In what is understood by many as an “obvious” moment of need (individual or communal) there is often failure to remember that no one is a mind-reader, and that each person has their own struggles that overshadow even the most “obvious” things.
Suggestion: Be patient and be kind and take a moment to realize that if there is someone you know, that hasn’t noticed that you’re needing their support, don’t make it your business to hold it against them if you have not taken all the necessary steps. With further investigation you may come to find out that they’re probably not trying to be unsupportive, and they may become a fantastic source of support if you just ask them.
My point is to be direct in your communication and ask for specific forms of support. Ask yourself:
Do I need someone to spend time with, so I am not alone?
Do I need advice?
Do I simply need a shoulder to cry on?
Ask for what you need and ask for it directly; don’t beat around the bush.

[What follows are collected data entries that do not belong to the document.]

Pathway: Nucleotide metabolism - Thioploca ingrica
KEGG pathway tig01232
Organism: Thioploca ingrica (Prokaryotes > Bacteria > other Gammaproteobacteria > Thioploca)
Class: Pathway map

[Deoxyribonucleotide biosynthesis, ADP/GDP/CDP/UDP => dATP/dGTP/dCTP/dUTP (module M00053, complete in this genome)]
Step 1: ADP => dADP. dADP + Thioredoxin disulfide + H2O <=> Thioredoxin + ADP (R02017, EC 1.17.4.1). Catalysed by ribonucleoside-diphosphate reductase alpha chain: THII_0216; ribonucleoside-diphosphate reductase beta chain: THII_0215.
Step 2: dADP <=> dATP. ATP + dADP <=> ADP + dATP (R01137, EC 2.7.4.6). Catalysed by nucleoside-diphosphate kinase: THII_1397.
Step 3: New starting compound: GDP => dGDP. dGDP + Thioredoxin disulfide + H2O <=> GDP + Thioredoxin (R02019, EC 1.17.4.1). Catalysed by ribonucleoside-diphosphate reductase alpha chain: THII_0216; ribonucleoside-diphosphate reductase beta chain: THII_0215.
Step 4: dGDP <=> dGTP. ATP + dGDP <=> ADP + dGTP (R01857, EC 2.7.4.6). Catalysed by nucleoside-diphosphate kinase: THII_1397.
Step 5: New starting compound: CDP => dCDP. dCDP + Thioredoxin disulfide + H2O <=> Thioredoxin + CDP (R02024, EC 1.17.4.1). Catalysed by ribonucleoside-diphosphate reductase alpha chain: THII_0216; ribonucleoside-diphosphate reductase beta chain: THII_0215.
Step 6: dCDP <=> dCTP. ATP + dCDP <=> ADP + dCTP (R02326, EC 2.7.4.6). Catalysed by nucleoside-diphosphate kinase: THII_1397.
Step 7: New starting compound: UDP <=> dUDP. dUDP + Thioredoxin disulfide + H2O <=> Thioredoxin + UDP (R02018, EC 1.17.4.1). Catalysed by ribonucleoside-diphosphate reductase alpha chain: THII_0216; ribonucleoside-diphosphate reductase beta chain: THII_0215.
Step 8: dUDP <=> dUTP. ATP + dUDP <=> ADP + dUTP (R02331, EC 2.7.4.6). Catalysed by nucleoside-diphosphate kinase: THII_1397.

[Guanine ribonucleotide biosynthesis, IMP => GDP,GTP (module M00050, complete in this genome)]
Step 1: IMP => Xanthosine 5'-phosphate. IMP + NAD+ + H2O <=> Xanthosine 5'-phosphate + NADH + H+ (R01130, EC 1.1.1.205). Catalysed by IMP dehydrogenase: THII_2314.
Step 2: Xanthosine 5'-phosphate => GMP. ATP + Xanthosine 5'-phosphate + Ammonia <=> AMP + Diphosphate + GMP (R01230, EC 6.3.5.2). Catalysed by GMP synthase (glutamine-hydrolysing): THII_0367, THII_3737. Alternatively: ATP + Xanthosine 5'-phosphate + L-Glutamine + H2O <=> AMP + Diphosphate + GMP + L-Glutamate (R01231, EC 6.3.5.2). Catalysed by GMP synthase (glutamine-hydrolysing): THII_0367, THII_3737.
Step 3: GMP <=> GDP. ATP + GMP <=> ADP + GDP (R00332, EC 2.7.4.8). Catalysed by guanylate kinase: THII_3411.
Step 4: GDP <=> GTP. ATP + GDP <=> ADP + GTP (R00330, EC 2.7.4.6). Catalysed by nucleoside-diphosphate kinase: THII_1397.

[Pyrimidine ribonucleotide biosynthesis, UMP => UDP/UTP,CDP/CTP (module M00052, complete in this genome)]
Step 1: UMP <=> UDP. ATP + UMP <=> ADP + UDP (R00158, EC 2.7.4.22). Catalysed by uridylate kinase: THII_1745.
Step 2: UDP <=> UTP. ATP + UDP <=> ADP + UTP (R00156, EC 2.7.4.6). Catalysed by nucleoside-diphosphate kinase: THII_1397.
Step 3: UTP => CTP. ATP + UTP + Ammonia <=> ADP + Orthophosphate + CTP (R00571, EC 6.3.4.2). Catalysed by CTP synthase: THII_2913. Alternatively: ATP + UTP + L-Glutamine + H2O <=> ADP + Orthophosphate + CTP + L-Glutamate (R00573, EC 6.3.4.2). Catalysed by CTP synthase: THII_2913.
Step 4: CTP <=> CDP. ATP + CDP <=> ADP + CTP (R00570, EC 2.7.4.6). Catalysed by nucleoside-diphosphate kinase: THII_1397.

[Adenine ribonucleotide degradation, AMP => Urate (module M00958, complete in this genome)]
Step 1: AMP => IMP. Reaction R00181. No gene of this genome is placed on this step.
Step 2: IMP => Inosine. IMP + H2O <=> Inosine + Orthophosphate (R01126, EC 3.1.3.5, 3.1.3.-). Catalysed by 5'/3'-nucleotidase: THII_1715; GMP/IMP 5'-nucleotidase: THII_0039.
Step 3: From the substrate of step 1: AMP => Adenosine. AMP + H2O <=> Adenosine + Orthophosphate (R00183, EC 3.1.3.5). Catalysed by 5'/3'-nucleotidase: THII_1715.
Step 4: Adenosine => Inosine. Adenosine + H2O <=> Inosine + Ammonia (R01560, EC 3.5.4.4). Catalysed by purine-nucleoside/S-methyl-5'-thioadenosine phosphorylase / adenosine deaminase: THII_1467.
Step 5: Inosine <=> Hypoxanthine. Inosine + Orthophosphate <=> Hypoxanthine + alpha-D-Ribose 1-phosphate (R01863, EC 2.4.2.1). Catalysed by purine-nucleoside/S-methyl-5'-thioadenosine phosphorylase / adenosine deaminase: THII_1467.
Step 6: Hypoxanthine => Xanthine. Hypoxanthine + NAD+ + H2O <=> Xanthine + NADH + H+ (R01768, EC 1.17.1.4). Catalysed by xanthine dehydrogenase small subunit: THII_0195; xanthine dehydrogenase large subunit: THII_0194.
Step 7: Xanthine => Urate. Xanthine + NAD+ + H2O <=> Urate + NADH + H+ (R02103, EC 1.17.1.4). Catalysed by xanthine dehydrogenase small subunit: THII_0195; xanthine dehydrogenase large subunit: THII_0194.

[Adenine ribonucleotide biosynthesis, IMP => ADP,ATP (module M00049, complete in this genome)]
Step 1: IMP => N6-(1,2-Dicarboxyethyl)-AMP. GTP + IMP + L-Aspartate <=> GDP + Orthophosphate + N6-(1,2-Dicarboxyethyl)-AMP (R01135, EC 6.3.4.4). Catalysed by adenylosuccinate synthase: THII_2396.
Step 2: N6-(1,2-Dicarboxyethyl)-AMP => AMP. N6-(1,2-Dicarboxyethyl)-AMP <=> Fumarate + AMP (R01083, EC 4.3.2.2). Catalysed by adenylosuccinate lyase: THII_3541.
Step 3: AMP <=> ADP. ATP + AMP <=> 2 ADP (R00127, EC 2.7.4.3). Catalysed by adenylate kinase: THII_2611.
Step 4: ADP <=> ATP. ATP + NDP <=> ADP + Nucleoside triphosphate (R00331, EC 2.7.4.6). Catalysed by nucleoside-diphosphate kinase: THII_1397.

[Guanine ribonucleotide degradation, GMP => Urate (module M00959, complete in this genome)]
Step 1: GMP => Guanosine. GMP + H2O <=> Guanosine + Orthophosphate (R01227, EC 3.1.3.5, 3.1.3.-). Catalysed by 5'/3'-nucleotidase: THII_1715; GMP/IMP 5'-nucleotidase: THII_0039.
Step 2: Guanosine <=> Guanine. Guanosine + Orthophosphate <=> Guanine + alpha-D-Ribose 1-phosphate (R02147, EC 2.4.2.1). Catalysed by purine-nucleoside/S-methyl-5'-thioadenosine phosphorylase / adenosine deaminase: THII_1467.
Step 3: Guanine => Xanthine. Guanine + H2O <=> Xanthine + Ammonia (R01676, EC 3.5.4.3). Catalysed by guanine deaminase: THII_3389.
Step 4: Xanthine => Urate. Reaction R02103 (THII_0195, THII_0194), as in step 7 of module M00958.

[Pyrimidine deoxyribonucleotide biosynthesis, UDP => dTTP (module M00938, partly present)]
Step 1: UDP <=> dUDP. Reaction R02018 (THII_0216, THII_0215), as in step 7 of module M00053.
Step 2: dUDP <=> dUTP. Reaction R02331 (THII_1397), as in step 8 of module M00053.
Step 3: dUTP => dUMP. dUTP + H2O <=> dUMP + Diphosphate (R02100, EC 3.6.1.23). Catalysed by dUTP diphosphatase: THII_2751.
Step 4: dUMP => dTMP. dUMP + 5,10-Methylenetetrahydrofolate <=> Dihydrofolate + dTMP (R02101, EC 2.1.1.45). Catalysed by thymidylate synthase: THII_0723.
Step 5: dTMP => dTDP. Reaction R02094. No gene of this genome is placed on this step.
Step 6: dTDP <=> dTTP. ATP + dTDP <=> ADP + dTTP (R02093, EC 2.7.4.6). Catalysed by nucleoside-diphosphate kinase: THII_1397.

[Further reactions]
- Hypoxanthine => IMP. IMP + Diphosphate <=> Hypoxanthine + 5-Phospho-alpha-D-ribose 1-diphosphate (R01132, EC 2.4.2.8). Catalysed by hypoxanthine phosphoribosyltransferase: THII_0202.
- dGMP => Deoxyguanosine. dGMP + H2O <=> Deoxyguanosine + Orthophosphate (R01968, EC 3.1.3.5). Catalysed by 5'/3'-nucleotidase: THII_1715.
- Guanine => GMP. GMP + Diphosphate <=> Guanine + 5-Phospho-alpha-D-ribose 1-diphosphate (R01229, EC 2.4.2.8). Catalysed by hypoxanthine phosphoribosyltransferase: THII_0202.
- dGMP <=> dGDP. ATP + dGMP <=> ADP + dGDP (R02090, EC 2.7.4.8). Catalysed by guanylate kinase: THII_3411.
- Uracil => UMP. UMP + Diphosphate <=> Uracil + 5-Phospho-alpha-D-ribose 1-diphosphate (R00966, EC 2.4.2.9). Catalysed by pyrimidine operon attenuation protein / uracil phosphoribosyltransferase: THII_0648.
- UMP => Uridine. UMP + H2O <=> Uridine + Orthophosphate (R00963, EC 3.1.3.5). Catalysed by 5'/3'-nucleotidase: THII_1715.
- CMP => Cytidine. CMP + H2O <=> Cytidine + Orthophosphate (R00511, EC 3.1.3.5). Catalysed by 5'/3'-nucleotidase: THII_1715.
- CMP <=> CDP. ATP + CMP <=> ADP + CDP (R00512, EC 2.7.4.25). Catalysed by CMP/dCMP kinase: THII_0034.
- dUMP => Deoxyuridine. dUMP + H2O <=> Deoxyuridine + Orthophosphate (R02102, EC 3.1.3.5). Catalysed by 5'/3'-nucleotidase: THII_1715.
- dCMP => Deoxycytidine. dCMP + H2O <=> Deoxycytidine + Orthophosphate (R01664, EC 3.1.3.5). Catalysed by 5'/3'-nucleotidase: THII_1715.
- dCMP <=> dCDP. ATP + dCMP <=> ADP + dCDP (R01665, EC 2.7.4.25). Catalysed by CMP/dCMP kinase: THII_0034.
- dCTP => dUTP. dCTP + H2O <=> dUTP + Ammonia (R02325, EC 3.5.4.13). Catalysed by dCTP deaminase: THII_0870, THII_3527.
- dTMP => Thymidine. dTMP + H2O <=> Thymidine + Orthophosphate (R01569, EC 3.1.3.5). Catalysed by 5'/3'-nucleotidase: THII_1715.
- dTTP => dTMP. dTTP + H2O <=> dTMP + Diphosphate (R11323, EC 3.6.1.-). Catalysed by nucleoside triphosphate pyrophosphatase: THII_0262.
- Adenosine <=> AMP. ATP + Adenosine <=> ADP + AMP (R00185, EC 2.7.1.20). Catalysed by adenosine kinase: THII_2816, THII_2817.
- Adenosine <=> Adenine. Adenosine + Orthophosphate <=> Adenine + alpha-D-Ribose 1-phosphate (R01561, EC 2.4.2.1). Catalysed by purine-nucleoside/S-methyl-5'-thioadenosine phosphorylase / adenosine deaminase: THII_1467.
- Xanthine => Xanthosine 5'-phosphate. Xanthosine 5'-phosphate + Diphosphate <=> Xanthine + 5-Phospho-alpha-D-ribose 1-diphosphate (R02142, EC 2.4.2.8). Catalysed by hypoxanthine phosphoribosyltransferase: THII_0202.
- Xanthosine 5'-phosphate => Xanthosine. Xanthosine 5'-phosphate + H2O <=> Xanthosine + Orthophosphate (R02719, EC 3.1.3.5). Catalysed by 5'/3'-nucleotidase: THII_1715.
- ATP => dATP. ATP + Formate <=> dATP + CO2 + H2O (R11634, EC 1.1.98.6). Catalysed by ribonucleoside-triphosphate reductase (formate): THII_2682.
- GTP => dGTP. GTP + Formate <=> dGTP + CO2 + H2O (R11633, EC 1.1.98.6). Catalysed by ribonucleoside-triphosphate reductase (formate): THII_2682.
- UTP => UMP. UTP + H2O <=> UMP + Diphosphate (R00662, EC 3.6.1.-). Catalysed by nucleoside triphosphate pyrophosphatase: THII_0262.
- UTP => dUTP. UTP + Formate <=> dUTP + CO2 + H2O (R11635, EC 1.1.98.6). Catalysed by ribonucleoside-triphosphate reductase (formate): THII_2682.
- CTP => CMP. CTP + H2O <=> CMP + Diphosphate (R00515, EC 3.6.1.-). Catalysed by nucleoside triphosphate pyrophosphatase: THII_0262.
- CTP => dCTP. CTP + Formate <=> dCTP + CO2 + H2O (R11636, EC 1.1.98.6). Catalysed by ribonucleoside-triphosphate reductase (formate): THII_2682.
- XTP => Xanthosine 5'-phosphate. XTP + H2O <=> Xanthosine 5'-phosphate + Diphosphate (R02720, EC 3.6.1.66). Catalysed by XTP/dITP diphosphohydrolase: THII_1330.
- dIDP <=> dITP. ATP + dIDP <=> ADP + dITP (R03530, EC 2.7.4.6). Catalysed by nucleoside-diphosphate kinase: THII_1397.
- dITP => 2'-Deoxyinosine 5'-phosphate. dITP + H2O <=> 2'-Deoxyinosine 5'-phosphate + Diphosphate (R03531, EC 3.6.1.66). Catalysed by XTP/dITP diphosphohydrolase: THII_1330.
- 2'-Deoxyinosine 5'-phosphate => Deoxyinosine. 2'-Deoxyinosine 5'-phosphate + H2O <=> Deoxyinosine + Orthophosphate (R12958, EC 3.1.3.5). Catalysed by 5'/3'-nucleotidase: THII_1715.
- IDP <=> ITP. ATP + IDP <=> ADP + ITP (R00722, EC 2.7.4.6). Catalysed by nucleoside-diphosphate kinase: THII_1397.
- dAMP <=> dADP. ATP + dAMP <=> ADP + dADP (R01547, EC 2.7.4.3). Catalysed by adenylate kinase: THII_2611.
- dAMP => Deoxyadenosine. dAMP + H2O <=> Deoxyadenosine + Orthophosphate (R02088, EC 3.1.3.5). Catalysed by 5'/3'-nucleotidase: THII_1715.

[Modules complete in this genome]
- Adenine ribonucleotide biosynthesis, IMP => ADP,ATP (M00049)
- Guanine ribonucleotide biosynthesis, IMP => GDP,GTP (M00050)
- Pyrimidine ribonucleotide biosynthesis, UMP => UDP/UTP,CDP/CTP (M00052)
- Deoxyribonucleotide biosynthesis, ADP/GDP/CDP/UDP => dATP/dGTP/dCTP/dUTP (M00053)
- Guanine ribonucleotide degradation, GMP => Urate (M00959)
- Adenine ribonucleotide degradation, AMP => Urate (M00958)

A common mistake is to assume that only the people you’ve been closest to will be able to support you. Sometimes, the best sources of support are people that are far enough removed from your situation to be able to be there for you without getting tangled up in the situation themselves.
Do yourself a favor and try to think outside of the box when it comes to who might be able to provide you with the emotional support you need. Think about an individual you used to currently work with who turns out to be a great listener, or the acquaintance that you from the coffee shop who runs a food pantry for the less fortunate. Don’t limit yourself to only your inner circle when it comes to getting the support you need. You may find friends and supporters in some of the most surprising places.
As the opening so the closing “The phrase "sticking closer than a brother" which we took is from Mishlei (Proverbs) 18:24. Describes a true supporter as a person who sticks closer than a relative, there is a consistency in their loyalty and their friendliness, these individuals come to the aid of their companions in distress and give counsel to them in faithfulness.
Your support is out there. They want and desire to support you. Make sure that you are doing what is necessary on your part to make sure they know that you need their unique support.